Lauritzen T, Frost-Larsen K, Larsen H W, Deckert T
Lancet. 1983 Jan 29;1(8318):200-4. doi: 10.1016/s0140-6736(83)92585-0.
30 insulin-dependent diabetic patients with background retinopathy were randomised to conventional treatment (UCT) or treatment with continuous subcutaneous insulin infusion (CSII). They were followed prospectively for 1 year with fortnightly seven-sample home blood glucose measurements and retinal examinations every 6 months. Mean blood glucose and stable haemoglobin A1c during months 3-12 were significantly lower in the CSII than the UCT group. Retinal morphology deteriorated during the year with no significant differences between UCT and CSII groups. The frequency of deterioration was highest in the CSII group, especially among the 10 patients with best glycaemic control. Proliferative retinopathy developed in 3 patients--2 of these were CSII treated. Retinal function (oscillatory potential, macular recovery time, and posterior vitreous fluorophotometry) improved significantly with CSII treatment and deteriorated significantly with UCT. Changes in retinal function were most pronounced in patients with the best and the poorest regulated glycaemic control.
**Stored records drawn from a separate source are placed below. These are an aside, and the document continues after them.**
Organism: Homo sapiens
Source: Probes & Drugs

Targets (69):
- ABCB1 (ATP binding cassette subfamily B member 1): cellular pActivity 6.11
- ABCB11 (ATP binding cassette subfamily B member 11): biochemical pActivity 4.72
- ACHE (acetylcholinesterase (Yt blood group)): biochemical pActivity 4.96
- ADORA3 (adenosine A3 receptor): biochemical pActivity 5.16
- ADRA1A (adrenoceptor alpha 1A): biochemical pActivity 7.24
- ADRA1B (adrenoceptor alpha 1B): biochemical pActivity 7.24
- ADRA1D (adrenoceptor alpha 1D): biochemical pActivity 7.24
- ADRA2A (adrenoceptor alpha 2A): antagonist; biochemical pActivity 6.86; cellular pActivity 5.98
- ADRA2B (adrenoceptor alpha 2B): antagonist; biochemical pActivity 6.24
- ADRA2C (adrenoceptor alpha 2C): other, antagonist; biochemical pActivity 7.0
- ADRB1 (adrenoceptor beta 1): biochemical pActivity 6.14
- ADRB2 (adrenoceptor beta 2): biochemical pActivity 6.02
- ADRB3 (adrenoceptor beta 3): biochemical pActivity 5.17
- AGTR1 (angiotensin II receptor type 1): biochemical pActivity 6.0
- AR (androgen receptor): biochemical pActivity 5.16
- AVPR1A (arginine vasopressin receptor 1A): biochemical pActivity 5.6
- CHRM1 (cholinergic receptor muscarinic 1): biochemical pActivity 5.17; cellular pActivity 5.6
- CHRM2 (cholinergic receptor muscarinic 2): biochemical pActivity 5.25
- CHRM3 (cholinergic receptor muscarinic 3): biochemical pActivity 5.33
- CHRM4 (cholinergic receptor muscarinic 4): biochemical pActivity 5.82
- CHRM5 (cholinergic receptor muscarinic 5): biochemical pActivity 5.63
- DRD1 (dopamine receptor D1): partial agonist, antagonist; biochemical pActivity 5.97; cellular pActivity 5.9
- DRD2 (dopamine receptor D2): antagonist, partial agonist; biochemical pActivity 8.26; cellular pActivity 8.35; drug target
- DRD3 (dopamine receptor D3): partial agonist, antagonist; biochemical pActivity 8.01; cellular pActivity 8.4
- DRD4 (dopamine receptor D4): partial agonist, antagonist; biochemical pActivity 6.34; cellular pActivity 7.04
- DRD5 (dopamine receptor D5): partial agonist, antagonist; biochemical pActivity 5.98; cellular pActivity 5.8
- ESR1 (estrogen receptor 1): biochemical pActivity 4.57
- GAA (alpha glucosidase): biochemical pActivity 5.75
- GHSR (growth hormone secretagogue receptor): biochemical pActivity 4.92
- GRIN1 (glutamate ionotropic receptor NMDA type subunit 1): biochemical pActivity 5.4
- H1-0 (H1.0 linker histone): biochemical pActivity 7.55
- HRH1 (histamine receptor H1): antagonist; biochemical pActivity 7.5; cellular pActivity 6.65
- HRH2 (histamine receptor H2): biochemical pActivity 5.66
- HRH3 (histamine receptor H3): biochemical pActivity 5.17
- HTR1A (5-hydroxytryptamine receptor 1A): partial agonist; biochemical pActivity 8.2; cellular pActivity 8.04
- HTR1B (5-hydroxytryptamine receptor 1B): agonist, antagonist; biochemical pActivity 6.1
- HTR1D (5-hydroxytryptamine receptor 1D): agonist, antagonist; biochemical pActivity 7.2
- HTR1E (5-hydroxytryptamine receptor 1E): antagonist; biochemical pActivity 5.1
- HTR2A (5-hydroxytryptamine receptor 2A): antagonist, partial agonist; biochemical pActivity 7.8; cellular pActivity 7.68; drug target
- HTR2B (5-hydroxytryptamine receptor 2B): inverse agonist; biochemical pActivity 8.55; cellular pActivity 7.93
- HTR2C (5-hydroxytryptamine receptor 2C): antagonist, partial agonist; biochemical pActivity 7.6; cellular pActivity 7.48
- HTR3A (5-hydroxytryptamine receptor 3A): antagonist; biochemical pActivity 5.28
- HTR3B (5-hydroxytryptamine receptor 3B): cellular pActivity 6.3
- HTR3C (5-hydroxytryptamine receptor 3C): cellular pActivity 6.3
- HTR3D (5-hydroxytryptamine receptor 3D): cellular pActivity 6.3
- HTR3E (5-hydroxytryptamine receptor 3E): cellular pActivity 6.3
- HTR5A (5-hydroxytryptamine receptor 5A): biochemical pActivity 6.0
- HTR6 (5-hydroxytryptamine receptor 6): antagonist; biochemical pActivity 6.5; cellular pActivity 6.7
- HTR7 (5-hydroxytryptamine receptor 7): antagonist, partial agonist; biochemical pActivity 7.92; cellular pActivity 7.58
- KCNH2 (potassium voltage-gated channel subfamily H member 2): biochemical pActivity 6.09; cellular pActivity 6.02
- KMT2A (lysine methyltransferase 2A): biochemical pActivity 4.85
- MAOA (monoamine oxidase A): biochemical pActivity 5.1
- MAPT (microtubule associated protein tau): biochemical pActivity 4.95
- MEN1 (menin 1): biochemical pActivity 4.85
- MLNR (motilin receptor): biochemical pActivity 5.08
- NPSR1 (neuropeptide S receptor 1): biochemical pActivity 4.9
- OPRK1 (opioid receptor kappa 1): biochemical pActivity 4.75
- OPRM1 (opioid receptor mu 1): biochemical pActivity 4.93
- PDE3A (phosphodiesterase 3A): biochemical pActivity 4.97
- PGR (progesterone receptor): biochemical pActivity 4.82
- PRKCG (protein kinase C gamma): biochemical pActivity 5.1
- PTGS1 (prostaglandin-endoperoxide synthase 1): biochemical pActivity 4.75
- RORC (RAR related orphan receptor C): biochemical pActivity 6.15
- SLC18A2 (solute carrier family 18 member A2): biochemical pActivity 8.18
- SLC6A2 (solute carrier family 6 member 2): biochemical pActivity 5.53
- SLC6A3 (solute carrier family 6 member 3): modulator; biochemical pActivity 6.0
- SLC6A4 (solute carrier family 6 member 4): modulator; biochemical pActivity 6.62; cellular pActivity 6.74
- TACR1 (tachykinin receptor 1): biochemical pActivity 5.06
- TBXA2R (thromboxane A2 receptor): cellular pActivity 5.6

Compound: ARIPIPRAZOLE
Organism: Homo sapiens
Source: Harmonizome dataset HMDB Metabolites of Enzymes
Set type: metabolite
Association: protein-metabolite associations by manual literature curation
Measurement: association by literature curation

Genes (34):
PNPLA3, PNPLA4, CES1, PNLIPRP1, MOGAT3, MOGAT2, MTTP, APOA4, LIPC, CPT1A, MOGAT1, SLC27A1, P4HB, CPT2, LIPF, APOC3, CEL, LPL, LIPE, CETP, DGAT2, PNLIPRP2, APOE, LIPA, CPT1B,
LIPG, PNLIP, PLB1, DGAT1, APOA5, APOB, MGLL, APOA1, CD36

Gene set: TG(20:1(11Z)/20:4(8Z,11Z,14Z,17Z)/22:5(4Z,7Z,10Z,13Z,16Z))
Link: http://www.hmdb.ca/metabolites/HMDB50786
Organism: Drosophila melanogaster
Source: Alliance of Genome Resources curated wild-type expression

Genes expressed here (2):
- ap (apterous): (embryonic stage 16, in situ reporter) PMID:21179520; (embryonic stage 17, in situ reporter) PMID:21179520; 1 more
- lms (lateral muscles scarcer): (embryonic stage 17, RNA in situ) PMID:21179520; (embryonic stage 15, RNA in situ) PMID:21179520; 1 more

Further genes annotated to more specific terms (1):
Kr

Structure: metathoracic lateral transverse muscle cell
Any muscle cell (FBbt:00005074) that is part of some metathoracic lateral transverse muscle (FBbt:00058406).
Identifier: FBbt:00000575
Synonyms: metathoracic pleural external transverse muscle cell; T3 LT cell
Parent terms: is a lateral transverse muscle cell; is a hypodermal muscle cell of metathorax; part of metathoracic lateral transverse muscle
Child terms with annotated genes: muscle cell of metathoracic lateral transverse muscle 2 (1); muscle cell of metathoracic lateral transverse muscle 4 (1)
Gene list: Centriolar satellite
Species: Homo sapiens
Database: Enrichr library Jensen COMPARTMENTS
Set type: proteins located in a subcellular compartment
Resource: http://compartments.jensenlab.org/

Genes (25):
ALDOB, PAX2, CCDC14, CEP72, KRT18, CCDC13, PCM1, EXOC7, BBS9, SPAG5, SDCCAG8, CFAP263, HOOK3, KIAA0753, CEP20, ZMYND10, OFD1, BBS4, PIBF1, PCNT, C2CD3, PARD6A, FLOT1, SSX2IP, CEP131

30名患有背景性视网膜病变的胰岛素依赖型糖尿病患者被随机分为接受传统治疗(UCT)组或持续皮下胰岛素输注(CSII)治疗组。对他们进行了为期1年的前瞻性随访,每两周进行7次家庭血糖测量,每6个月进行一次视网膜检查。在第3至12个月期间,CSII组的平均血糖和稳定血红蛋白A1c显著低于UCT组。一年中视网膜形态恶化,UCT组和CSII组之间无显著差异。恶化频率在CSII组最高,尤其是在血糖控制最佳的10名患者中。3名患者发生了增殖性视网膜病变,其中2名接受CSII治疗。CSII治疗使视网膜功能(振荡电位、黄斑恢复时间和玻璃体后荧光光度法)显著改善,而UCT治疗使其显著恶化。视网膜功能变化在血糖控制最佳和最差的患者中最为明显。